Today’s Solutions: June 16, 2026

Andrea Hammer | October/November 2011 Issue
Ode to Lily Yeh Beijing, China
In her new book, Awakening Creativity: Dandelion SchoolBlossoms, Lily Yeh writes that she does not consider herself brave. Yet as the founder of Barefoot Arists, a non-profit group that creates social change with art, she has been a global catalyst, transforming broken inner-city neighborhoods everywhere from North Philadelphia to Rwanda.
“People living in disenfranchised and traumatized communities often became totally silenced and invisible to the world,” she says. “Awakening creativity in people in general, especially in traumatized situations, empowers and heals. It gives them space to express themselves and share their grief, despair and dreams for the future.”
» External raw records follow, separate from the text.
MapMan bin: External stimuli response > pathogen > pattern-triggered immunity (PTI) network
Species: Beta vulgaris
Database: MapMan bin assignment (PLAZA 5.0)
Identifier: 26.9.1
Parent terms: is a External stimuli response > pathogen
Child terms with annotated genes: External stimuli response > pathogen > pattern-triggered immunity (PTI) network > bacterial elicitor response (11); External stimuli response > pathogen > pattern-triggered immunity (PTI) network > fungal elicitor response (9); External stimuli response > pathogen > pattern-triggered immunity (PTI) network > nematode elicitor response (1)

External stimuli response > pathogen > pattern-triggered immunity (PTI) network > bacterial elicitor response (11):
EL10Ac1g01705, EL10Ac1g01986, EL10Ac1g02251, EL10Ac1g02252, EL10Ac1g02253, EL10Ac5g11592, EL10Ac7g16026, EL10Ac7g16027, EL10Ac7g16559, EL10Ac8g19758, EL10Ac9g21275

External stimuli response > pathogen > pattern-triggered immunity (PTI) network > fungal elicitor response (9):
EL10Ac2g03823, EL10Ac5g11856, EL10Ac3g06551, EL10Ac9g21269, EL10Ac2g03528, EL10Ac5g11857, EL10Ac6g13561, EL10Ac7g17034, EL10Ac7g17744

External stimuli response > pathogen > pattern-triggered immunity (PTI) network > nematode elicitor response (1):
EL10Ac5g11076
Target: A6J449
Organism: Rattus norvegicus (translated from human by orthology)
Identifier: A6J449

Regulation collected from pathway and interaction resources:
A6J449 acts on A6J449 [Cellinker; PMID 32589946]
Ipo5 activates A6J449 [SIGNOR; PMID 30745319]
Binding partners, no direction known: Plcl2 [HPRD, SPIKE; PMID 12421765]
snap_masked-scaffold05161-abinit-gene-0.7 augustus_masked-scaffold00431-abinit-gene-0.11 augustus_masked-scaffold09697-abinit-gene-0.4 g44541 g79534 g50361 g66797 g29130 g7558 g19367 maker-scaffold05216-augustus-gene-0.13 snap_masked-scaffold01900-abinit-gene-0.24 snap_masked-scaffold00486-abinit-gene-0.22 g45627 augustus_masked-scaffold07786-abinit-gene-0.3 g72555 g71544 maker-scaffold04737-augustus-gene-0.23 maker-scaffold00712-snap-gene-0.47 g44210 augustus_masked-scaffold20043-abinit-gene-0.1 maker-scaffold01309-augustus-gene-0.31 g56865 g11340 g26726
g68921 maker-scaffold13738-snap-gene-0.6 g47449 g38514 g71894 maker-scaffold03688-snap-gene-0.20 g63536 g2359 g13528 maker-scaffold00181-snap-gene-1.46 g35577 g57447 g12090 g19062 g30060 g47692 g56001 g18069 g44191 g66257 g40799 maker-scaffold04609-snap-gene-0.29 maker-scaffold02784-augustus-gene-0.30 g24983 g65804
maker-scaffold01981-snap-gene-0.28 g72072 g2209 g63561 g25320 g30739 g31885 g30670 g65267 g64924 g78955 g76150 g32063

Drawing on the belief that art making is accessible, inclusive, nurturing and healing, Yeh -re-imagined a rundown factory on Beijing’s outskirts as a school for migrant workers’ children who were without access to education. During the five-year metamorphosis of the space, hundreds of students, teachers and volunteers participated in painting, mosaic and sculpture projects at Dandelion School. Yeh’s first book, filled with colorful images of fully engaged participants, provides visual testimony to the uplifting power of her work.
As one example, Yeh recalled a young teenaged boy at the school whose family raised pigs. He was new, felt out of place, lacked confidence and was unhappy—even though the school offered better living conditions and an opportunity for education. Feeling utterly miserable, the teenager wanted to quit school and return home.
“While waiting for his father, who was not immediately available, to pick him up, he saw people making mosaics on campus,” Yeh said. “He joined them and liked it so much that he smiled and interacted with the other students. He left for the weekend, but he came back to school the next Monday.”
Yeah has a long history of helping the disenfranchised cope with feelings of alienation and discrimination, build self-esteem and take ownership and action, and Barefoot Artists’ projects have uplifted many communities. As the co-founder and former director of The Village of Arts and Humanities in North Philadelphia, she organized neighborhood groups through arts and revitalization projects, remodeling 200 vacant city lots into artistic green spaces in 20 years.
“The colors and patterns echo throughout the space in The Village of Arts and -Humanities,” she says. “From a broken and forgotten place, our working -together turned it into a nationally known and celebratory community. It shows that art is a powerful tool in building community and social change. Artists can be at the center of that change.”